How do we balance the right of freedom of religion against
How do we balance the right to jury trials against
How do we balance the right to miranda against
How do we balance the right to due process against
etc etc.
Shall we have CDC studies on the harm caused by the Fourth, Fifth, Sixth and Eighth amendments?
Persons on bail commit violent crime, including murder, at elevated rates. The right to due process and other protections causes the failure to convict or the earlier release of persons who go on to commit other crimes.
Other civil liberties organizations, and for that matter Justice Ginsburg when she was with the ACLU and the Appeals court argued we can't go down that road.

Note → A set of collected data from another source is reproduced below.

Nitrogen metabolism - Brevibacillus sp. WF146
KEGG pathway brew00910
Organism: Brevibacillus sp. WF146 (Prokaryotes > Bacteria > Bacilli > Brevibacillus)
Only part of this genome's gene assignments is listed here.
Class: Metabolism > Energy metabolism

[Reactions]
  Ammonia => L-Glutamine. ATP + L-Glutamate + Ammonia <=> ADP + Orthophosphate + L-Glutamine (R00253, EC 6.3.1.2). Catalysed by glutamine synthetase: glnA (A6764_11330).
Tyrosine metabolism - Saccharolobus solfataricus SULA
KEGG pathway ssoa00350
Organism: Saccharolobus solfataricus SULA (Prokaryotes > Archaea > Thermoproteota > Saccharolobus)
Class: Metabolism > Amino acid metabolism

Reactions:
* L-Tyrosine <=> 3-(4-Hydroxyphenyl)pyruvate. L-Tyrosine + 2-Oxoglutarate <=> 3-(4-Hydroxyphenyl)pyruvate + L-Glutamate (R00734, EC 2.6.1.1, 2.6.1.9). Catalysed by aspartate aminotransferase: SULA_1908; histidinol-phosphate aminotransferase: hisC (SULA_1684), SULA_1471.
* Homogentisate => 4-Maleylacetoacetate. Homogentisate + Oxygen <=> 4-Maleylacetoacetate (R02519, EC 1.13.11.5). Catalysed by homogentisate 1,2-dioxygenase: SULA_2396.
* Tyramine => 4-Hydroxyphenylacetaldehyde. Tyramine + H2O + Oxygen <=> 4-Hydroxyphenylacetaldehyde + Ammonia + Hydrogen peroxide (R02382, EC 1.4.3.21). Catalysed by primary-amine oxidase: SULA_2500.
* Dopamine => 3,4-Dihydroxyphenylacetaldehyde. Dopamine + H2O + Oxygen <=> 3,4-Dihydroxyphenylacetaldehyde + Ammonia + Hydrogen peroxide (R04300, EC 1.4.3.21). Catalysed by primary-amine oxidase: SULA_2500.
* 3,4-Dihydroxyphenylethyleneglycol <=> 3,4-Dihydroxymandelaldehyde. 3,4-Dihydroxyphenylethyleneglycol + NAD+ <=> 3,4-Dihydroxymandelaldehyde + NADH + H+ (R04880, EC 1.1.1.1). Catalysed by alcohol dehydrogenase, propanol-preferring: SULA_2454, SULA_0303, SULA_0334.
58. (No1)
   12-keto-LTB4 [cytosol] + H+ [cytosol] + NADPH [cytosol] + O2 [cytosol] + 0.0006065 prot_Q9HBI6 [extracellular] → 12-oxo-20-hydroxy-LTB4 [cytosol] + H2O [cytosol] + NADP+ [cytosol]
   Genes: CYP4F11

59. (No1)
   12-oxo-20-hydroxy-LTB4 [cytosol] + H+ [cytosol] + NADPH [cytosol] + O2 [cytosol] + 0.0006065 prot_Q9HBI6 [extracellular] → 12-oxo-20-dihydroxy-LTB4 [cytosol] + H2O [cytosol] + NADP+ [cytosol]
   Genes: CYP4F11

60. (No1)
   12-oxo-20-dihydroxy-LTB4 [cytosol] + H+ [cytosol] + NADPH [cytosol] + O2 [cytosol] + 0.0006065 prot_Q9HBI6 [extracellular] → 12-oxo-20-trihydroxy-LTB4 [cytosol] + H2O [cytosol] + NADP+ [cytosol]
   Genes: CYP4F11

61. (arm)
   12-keto-LTB4 + GSH → pmet_HMR_1119  (cytosol)
   Genes: MGST1 or GSTP1 or MGST2 or GSTZ1 or GSTM3 or MGST3 or PTGES or GSTO1 or GSTM4 or GSTA4 or GSTK1

62. (No1)
   2.0276e-07 prot_P10620 [extracellular] + pmet_HMR_1119 [cytosol] → 12-oxo-c-LTB3 [cytosol]
   Genes: MGST1

63. (reversible) (arm)
   12-oxo-c-LTB3 → pmet_HMR_1119_REV  (cytosol)
   Genes: MGST1 or GSTP1 or MGST2 or GSTZ1 or GSTM3 or MGST3 or PTGES or GSTO1 or GSTM4 or GSTA4 or GSTK1

64. (reversible) (No1)
   2.8935e-08 prot_P10620 [extracellular] + pmet_HMR_1119_REV [cytosol] → 12-keto-LTB4 [cytosol] + GSH [cytosol]
   Genes: MGST1

65. (arm)
   12-keto-LTB4 + H+ + NADH → pmet_HMR_1228  (cytosol)
   Genes: PTGR1 or HSD17B12

66. (No1)
   3.7037e-06 prot_Q14914 [extracellular] + pmet_HMR_1228 [cytosol] → 10,11-dihydro-12-oxo-LTB4 [cytosol] + NAD+ [cytosol]
   Genes: PTGR1

67. (arm)
   10,11-dihydro-12-oxo-LTB4 + H+ + NADPH → pmet_HMR_1231  (cytosol)
   Genes: DHRS4 or CBR1 or CBR3

68. (No1)
   1.5518e-06 prot_Q9BTZ2 [extracellular] + pmet_HMR_1231 [cytosol] → 10,11-dihydro-LTB4 [cytosol] + NADP+ [cytosol]
   Genes: DHRS4

69. (No1)
   10,11-dihydro-LTB4 [cytosol] + H+ [cytosol] + NADPH [cytosol] + O2 [cytosol] + 0.0006065 prot_Q9HBI6 [extracellular] → 20-OH-10,11-dihydro-LTB4 [cytosol] + H2O [cytosol] + NADP+ [cytosol]
   Genes: CYP4F11

70. (No1)
   20-OH-10,11-dihydro-LTB4 [cytosol] + H+ [cytosol] + NADPH [cytosol] + O2 [cytosol] + 0.0006065 prot_Q9HBI6 [extracellular] → 10,11-dihydro-20-dihydroxy-LTB4 [cytosol] + H2O [cytosol] + NADP+ [cytosol]
   Genes: CYP4F11

71. (No1)
   10,11-dihydro-20-dihydroxy-LTB4 [cytosol] + H+ [cytosol] + NADPH [cytosol] + O2 [cytosol] + 0.0006065 prot_Q9HBI6 [extracellular] → 10,11-dihydro-20-trihydroxy-LTB4 [cytosol] + H2O [cytosol] + NADP+ [cytosol]
   Genes: CYP4F11

72. HMR_1241
   10,11-dihydro-20-trihydroxy-LTB4 → 20-COOH-10,11-dihydro-LTB4 + H+ + H2O  (cytosol)

73. (reversible)
   20-COOH-10,11-dihydro-LTB4 + H+ + H2O → 10,11-dihydro-20-trihydroxy-LTB4  (cytosol)

74. (arm)
   20-COOH-10,11-dihydro-LTB4 + NADP+ → pmet_HMR_1244  (cytosol)
   Genes: DHRS4 or CBR1 or CBR3

75. (No1)
   1.1431e-06 prot_Q9BTZ2 [extracellular] + pmet_HMR_1244 [cytosol] → 20-COOH-LTB4 [cytosol] + H+ [cytosol] + NADPH [cytosol]
   Genes: DHRS4

76. (arm)
   20-COOH-LTB4 + 2 H+ + NADH → pmet_HMR_1132  (cytosol)
   Genes: ALDH3A2 or ALDH2 or ALDH1B1 or ALDH9A1 or ALDH7A1

77. (No1)
   1.1574e-06 prot_P51648 [extracellular] + pmet_HMR_1132 [cytosol] → 20-oxo-LTB4 [cytosol] + H2O [cytosol] + NAD+ [cytosol]
   Genes: ALDH3A2

78. (reversible) (No1)
   20-oxo-LTB4 [cytosol] + H+ [cytosol] + NADH [cytosol] + 5.4466e-07 prot_P11766 [extracellular] → 20-OH-LTB4 [cytosol] + NAD+ [cytosol]
   Genes: ADH5

79. (No1)
   20-OH-LTB4 [cytosol] + NAD+ [cytosol] + 1.5288e-07 prot_P11766 [extracellular] → 20-oxo-LTB4 [cytosol] + H+ [cytosol] + NADH [cytosol]
   Genes: ADH5

80. (reversible) (arm)
   20-oxo-LTB4 + H2O + NAD+ → pmet_HMR_1132_REV  (cytosol)
   Genes: ALDH3A2 or ALDH2 or ALDH1B1 or ALDH9A1 or ALDH7A1

81. (reversible) (No1)
   7.9365e-05 prot_P51648 [extracellular] + pmet_HMR_1132_REV [cytosol] → 20-COOH-LTB4 [cytosol] + 2 H+ [cytosol] + NADH [cytosol]
   Genes: ALDH3A2

82. (arm)
   20-COOH-LTB4 + ATP + CoA → pmet_HMR_1248  (cytosol)
   Genes: ACSL4 or ACSL3 or ACSL1 or ACSL5

83. (No1)
   0.0095785 prot_O60488 [extracellular] + pmet_HMR_1248 [cytosol] → 20-CoA-20-oxo-LTB4 [cytosol] + AMP [cytosol] + PPi [cytosol]
   Genes: ACSL4

84. (reversible) (arm)
   20-CoA-20-oxo-LTB4 + AMP + PPi → pmet_HMR_1248_REV  (cytosol)
   Genes: ACSL4 or ACSL3 or ACSL1 or ACSL5

85. (reversible) (No1)
   0.00023148 prot_O60488 [extracellular] + pmet_HMR_1248_REV [cytosol] → 20-COOH-LTB4 [cytosol] + ATP [cytosol] + CoA [cytosol]
   Genes: ACSL4

86. (reversible) (No2)
   0.00023148 prot_O95573 [extracellular] + pmet_HMR_1248_REV [cytosol] → 20-COOH-LTB4 [cytosol] + ATP [cytosol] + CoA [cytosol]
   Genes: ACSL3

87. (reversible) (No3)
   0.00023148 prot_P33121 [extracellular] + pmet_HMR_1248_REV [cytosol] → 20-COOH-LTB4 [cytosol] + ATP [cytosol] + CoA [cytosol]
   Genes: ACSL1

88. (reversible) (No4)
   0.00023148 prot_Q9ULC5 [extracellular] + pmet_HMR_1248_REV [cytosol] → 20-COOH-LTB4 [cytosol] + ATP [cytosol] + CoA [cytosol]
   Genes: ACSL5

89. (No2)
   0.0095785 prot_O95573 [extracellular] + pmet_HMR_1248 [cytosol] → 20-CoA-20-oxo-LTB4 [cytosol] + AMP [cytosol] + PPi [cytosol]
   Genes: ACSL3

90. (No3)
   0.0095785 prot_P33121 [extracellular] + pmet_HMR_1248 [cytosol] → 20-CoA-20-oxo-LTB4 [cytosol] + AMP [cytosol] + PPi [cytosol]
   Genes: ACSL1

91. (No4)
   0.0095785 prot_Q9ULC5 [extracellular] + pmet_HMR_1248 [cytosol] → 20-CoA-20-oxo-LTB4 [cytosol] + AMP [cytosol] + PPi [cytosol]
   Genes: ACSL5

92. (reversible) (No2)
   7.9365e-05 prot_P05091 [extracellular] + pmet_HMR_1132_REV [cytosol] → 20-COOH-LTB4 [cytosol] + 2 H+ [cytosol] + NADH [cytosol]
   Genes: ALDH2

93. (reversible) (No3)
   7.9365e-05 prot_P30837 [extracellular] + pmet_HMR_1132_REV [cytosol] → 20-COOH-LTB4 [cytosol] + 2 H+ [cytosol] + NADH [cytosol]
   Genes: ALDH1B1

94. (reversible) (No4)
   7.9365e-05 prot_P49189 [extracellular] + pmet_HMR_1132_REV [cytosol] → 20-COOH-LTB4 [cytosol] + 2 H+ [cytosol] + NADH [cytosol]
   Genes: ALDH9A1

95. (reversible) (No5)
   7.9365e-05 prot_P49419 [extracellular] + pmet_HMR_1132_REV [cytosol] → 20-COOH-LTB4 [cytosol] + 2 H+ [cytosol] + NADH [cytosol]
   Genes: ALDH7A1

96. (No1)
   20-OH-LTB4 [cytosol] + H+ [cytosol] + NADPH [cytosol] + O2 [cytosol] + 0.0006065 prot_Q9HBI6 [extracellular] → 20-dihydroxy-LTB4 [cytosol] + H2O [cytosol] + NADP+ [cytosol]
   Genes: CYP4F11

97. (No1)
   20-dihydroxy-LTB4 [cytosol] + H+ [cytosol] + NADPH [cytosol] + O2 [cytosol] + 0.0006065 prot_Q9HBI6 [extracellular] → 20-trihydroxy-LTB4 [cytosol] + H2O [cytosol] + NADP+ [cytosol]
   Genes: CYP4F11

98. (No2)
   1.1574e-06 prot_P05091 [extracellular] + pmet_HMR_1132 [cytosol] → 20-oxo-LTB4 [cytosol] + H2O [cytosol] + NAD+ [cytosol]
   Genes: ALDH2

99. (No3)
   1.1574e-06 prot_P30837 [extracellular] + pmet_HMR_1132 [cytosol] → 20-oxo-LTB4 [cytosol] + H2O [cytosol] + NAD+ [cytosol]
   Genes: ALDH1B1

100. (No4)
   1.1574e-06 prot_P49189 [extracellular] + pmet_HMR_1132 [cytosol] → 20-oxo-LTB4 [cytosol] + H2O [cytosol] + NAD+ [cytosol]
   Genes: ALDH9A1

101. (No5)
   1.1574e-06 prot_P49419 [extracellular] + pmet_HMR_1132 [cytosol] → 20-oxo-LTB4 [cytosol] + H2O [cytosol] + NAD+ [cytosol]
   Genes: ALDH7A1

102. (No2)
   1.1431e-06 prot_P16152 [extracellular] + pmet_HMR_1244 [cytosol] → 20-COOH-LTB4 [cytosol] + H+ [cytosol] + NADPH [cytosol]
   Genes: CBR1

103. (No3)
   1.1431e-06 prot_O75828 [extracellular] + pmet_HMR_1244 [cytosol] → 20-COOH-LTB4 [cytosol] + H+ [cytosol] + NADPH [cytosol]
   Genes: CBR3

104. (reversible) (arm)
   10,11-dihydro-LTB4 + ATP + CoA → pmet_HMR_1263_REV  (cytosol)
   Genes: ACSL4 or ACSL3 or ACSL1 or ACSL5

105. (reversible) (No1)
   0.0095785 prot_O60488 [extracellular] + pmet_HMR_1263_REV [cytosol] → 10,11-dihydro-LTB4-CoA [cytosol] + AMP [cytosol] + PPi [cytosol]
   Genes: ACSL4

106. (arm)
   10,11-dihydro-LTB4-CoA + AMP + PPi → pmet_HMR_1263  (cytosol)
   Genes: ACSL4 or ACSL3 or ACSL1 or ACSL5

107. (No1)
   0.00023148 prot_O60488 [extracellular] + pmet_HMR_1263 [cytosol] → 10,11-dihydro-LTB4 [cytosol] + ATP [cytosol] + CoA [cytosol]
   Genes: ACSL4

108. (No2)
   0.00023148 prot_O95573 [extracellular] + pmet_HMR_1263 [cytosol] → 10,11-dihydro-LTB4 [cytosol] + ATP [cytosol] + CoA [cytosol]
   Genes: ACSL3

109. (No3)
   0.00023148 prot_P33121 [extracellular] + pmet_HMR_1263 [cytosol] → 10,11-dihydro-LTB4 [cytosol] + ATP [cytosol] + CoA [cytosol]
   Genes: ACSL1

110. (No4)
   0.00023148 prot_Q9ULC5 [extracellular] + pmet_HMR_1263 [cytosol] → 10,11-dihydro-LTB4 [cytosol] + ATP [cytosol] + CoA [cytosol]
   Genes: ACSL5

111. (reversible) (No2)
   0.0095785 prot_O95573 [extracellular] + pmet_HMR_1263_REV [cytosol] → 10,11-dihydro-LTB4-CoA [cytosol] + AMP [cytosol] + PPi [cytosol]
   Genes: ACSL3

112. (reversible) (No3)
   0.0095785 prot_P33121 [extracellular] + pmet_HMR_1263_REV [cytosol] → 10,11-dihydro-LTB4-CoA [cytosol] + AMP [cytosol] + PPi [cytosol]
   Genes: ACSL1

113. (reversible) (No4)
   0.0095785 prot_Q9ULC5 [extracellular] + pmet_HMR_1263_REV [cytosol] → 10,11-dihydro-LTB4-CoA [cytosol] + AMP [cytosol] + PPi [cytosol]
   Genes: ACSL5

114. (No2)
   1.5518e-06 prot_P16152 [extracellular] + pmet_HMR_1231 [cytosol] → 10,11-dihydro-LTB4 [cytosol] + NADP+ [cytosol]
   Genes: CBR1

115. (No3)
   1.5518e-06 prot_O75828 [extracellular] + pmet_HMR_1231 [cytosol] → 10,11-dihydro-LTB4 [cytosol] + NADP+ [cytosol]
   Genes: CBR3

116. (reversible) (arm)
   10,11-dihydro-12-oxo-LTB4 + H+ + NADPH → pmet_HMR_1280_REV  (cytosol)
   Genes: DHRS4 or CBR1 or CBR3

117. (reversible) (No1)
   1.5518e-06 prot_Q9BTZ2 [extracellular] + pmet_HMR_1280_REV [cytosol] → 10,11-dihydro-12-epi-LTB4 [cytosol] + NADP+ [cytosol]
   Genes: DHRS4

118. (arm)
   10,11-dihydro-12-epi-LTB4 + NADP+ → pmet_HMR_1280  (cytosol)
   Genes: DHRS4 or CBR1 or CBR3
Cardiolipin Biosynthesis CL(a-13:0/a-21:0/i-13:0/i-14:0) (SMP0044745, PW045649)

Organism: Homo sapiens
Category: Disease

Summary:
Cardiolipin (CL) is an important component of the inner mitochondrial membrane where it constitutes about 20% of the total lipid composition. It is essential for the optimal function of numerous enzymes that are involved in mitochondrial energy metabolism. (Wikipedia) Cardiolipin biosynthesis occurs mainly in the mitochondria, but there also exists an alternative synthesis route for CDP-diacylglycerol that takes place in the endoplasmic reticulum. This second route may supplement this pathway. All membrane-localized enzymes are coloured dark green in the image. First, dihydroxyacetone phosphate (or glycerone phosphate) from glycolysis is used by the cytosolic enzyme glycerol-3-phosphate dehydrogenase [NAD(+)] to synthesize sn-glycerol 3-phosphate. Second, the mitochondrial outer membrane enzyme glycerol-3-phosphate acyltransferase esterifies an acyl-group to the sn-1 position of sn-glycerol 3-phosphate to form 1-acyl-sn-glycerol 3-phosphate (lysophosphatidic acid or LPA). Third, the enzyme 1-acyl-sn-glycerol-3-phosphate acyltransferase converts LPA into phosphatidic acid (PA or 1,2-diacyl-sn-glycerol 3-phosphate) by esterifying an acyl-group to the sn-2 position of the glycerol backbone. PA is then transferred to the inner mitochondrial membrane to continue cardiolipin synthesis. Fourth, magnesium-dependent phosphatidate cytidylyltransferase catalyzes the conversion of PA into CDP-diacylglycerol. Fifth, CDP-diacylglycerol--glycerol-3-phosphate 3-phosphatidyltransferase synthesizes phosphatidylglycerophosphate (PGP). Sixth, phosphatidylglycerophosphatase and protein-tyrosine phosphatase dephosphorylates PGP to form phosphatidylglycerol (PG). Last, cardiolipin synthase catalyzes the synthesis of cardiolipin by transferring a phosphatidyl group from a second CDP-diacylglycerol to PG. It requires a divalent metal cation cofactor. Newly synthesized cardiolipins undergo remodeling, a process carried out by the enzyme tafazzin. A mutated tafazzin gene disrupts this post-synthetic remodeling and causes Barth syndrome (BTHS), an X-linked human disease (PMID: 16973164). BTHS patients seem to lack acyl specificity and consequently, many potential cardiolipin species can exist (PMID: 16226238).

Reactions and transport:
1. NADH + Dihydroxyacetone phosphate + Hydrogen Ion => NAD + Glycerol 3-phosphate; catalyst: Glycerol-3-phosphate dehydrogenase [NAD(+)], cytoplasmic (GPD1)
2. Anteisotridecanoyl-CoA + Glycerol 3-phosphate => Coenzyme A + LPA(a-13:0/0:0); catalyst: Glycerol-3-phosphate acyltransferase 1, mitochondrial (GPAM)
3. Anteisoheneicosanoyl-CoA + LPA(a-13:0/0:0) => Coenzyme A + PA(a-13:0/a-21:0); catalyst: 1-acyl-sn-glycerol-3-phosphate acyltransferase epsilon (AGPAT5)
4. Cytidine triphosphate + PA(a-13:0/a-21:0) => CDP-DG(a-13:0/a-21:0) + Pyrophosphate; catalyst: Phosphatidate cytidylyltransferase 2 (CDS2); EC 2.7.7.41
5. CDP-DG(a-13:0/a-21:0) + Glycerol 3-phosphate => Cytidine monophosphate + PGP(a-13:0/a-21:0); catalyst: CDP-diacylglycerol--glycerol-3-phosphate 3-phosphatidyltransferase, mitochondrial (PGS1); EC 2.7.8.5
6. PGP(a-13:0/a-21:0) + Water => PG(a-13:0/a-21:0) + Phosphate; catalyst: Phosphatidylglycerophosphatase and protein-tyrosine phosphatase 1 (PTPMT1)
7. PG(a-13:0/a-21:0) + CDP-DG(i-13:0/i-14:0) => Cytidine monophosphate + CL(a-13:0/a-21:0/i-13:0/i-14:0); catalyst: Cardiolipin synthase (CRLS1)

Linked pathways:
Glycolysis via Dihydroxyacetone phosphate

Proteins:
Phosphatidate cytidylyltransferase 2 (CDS2, O95674); Cardiolipin synthase (CRLS1, Q9UJA2); CDP-diacylglycerol--glycerol-3-phosphate 3-phosphatidyltransferase, mitochondrial (PGS1, Q32NB8); Glycerol-3-phosphate acyltransferase 1, mitochondrial (GPAM, Q9HCL2); Glycerol-3-phosphate dehydrogenase [NAD(+)], cytoplasmic (GPD1, P21695); Phosphatidylglycerophosphatase and protein-tyrosine phosphatase 1 (PTPMT1, Q8WUK0); 1-acyl-sn-glycerol-3-phosphate acyltransferase epsilon (AGPAT5, Q9NUQ2)

Metabolites:
Anteisoheneicosanoyl-CoA; Anteisotridecanoyl-CoA; CDP-DG(a-13:0/a-21:0); CDP-DG(i-13:0/i-14:0); CL(a-13:0/a-21:0/i-13:0/i-14:0); Coenzyme A; Cytidine monophosphate; Cytidine triphosphate; Dihydroxyacetone phosphate; Glycerol 3-phosphate; Hydrogen Ion; LPA(a-13:0/0:0); NAD; NADH; PA(a-13:0/a-21:0); PG(a-13:0/a-21:0); PGP(a-13:0/a-21:0); Phosphate; Pyrophosphate; Water

References:
PMID 16678169, PMID 21173190, PMID 22409430, PMID 18238778, PMID 16460752, PMID 24549054, PMID 7772607, PMID 14702039, PMID 17974005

The difference in history between free societies and tyrannies is EXACTLY the claim of increased security and rights as "collective." It is precisely that assertion by governments and acceptance by societies that is the FULCRUM.
Intelligent Americans know that there is a graying of the line when it comes to existential threats. Say a nuclear strike. A 3% alleged increase in suicide rates due to guns, and about 2,000 murders per year in a country of 330 million) where the victims are not themselves criminals are not existential or even serious problems on which t lose one bit of liberty.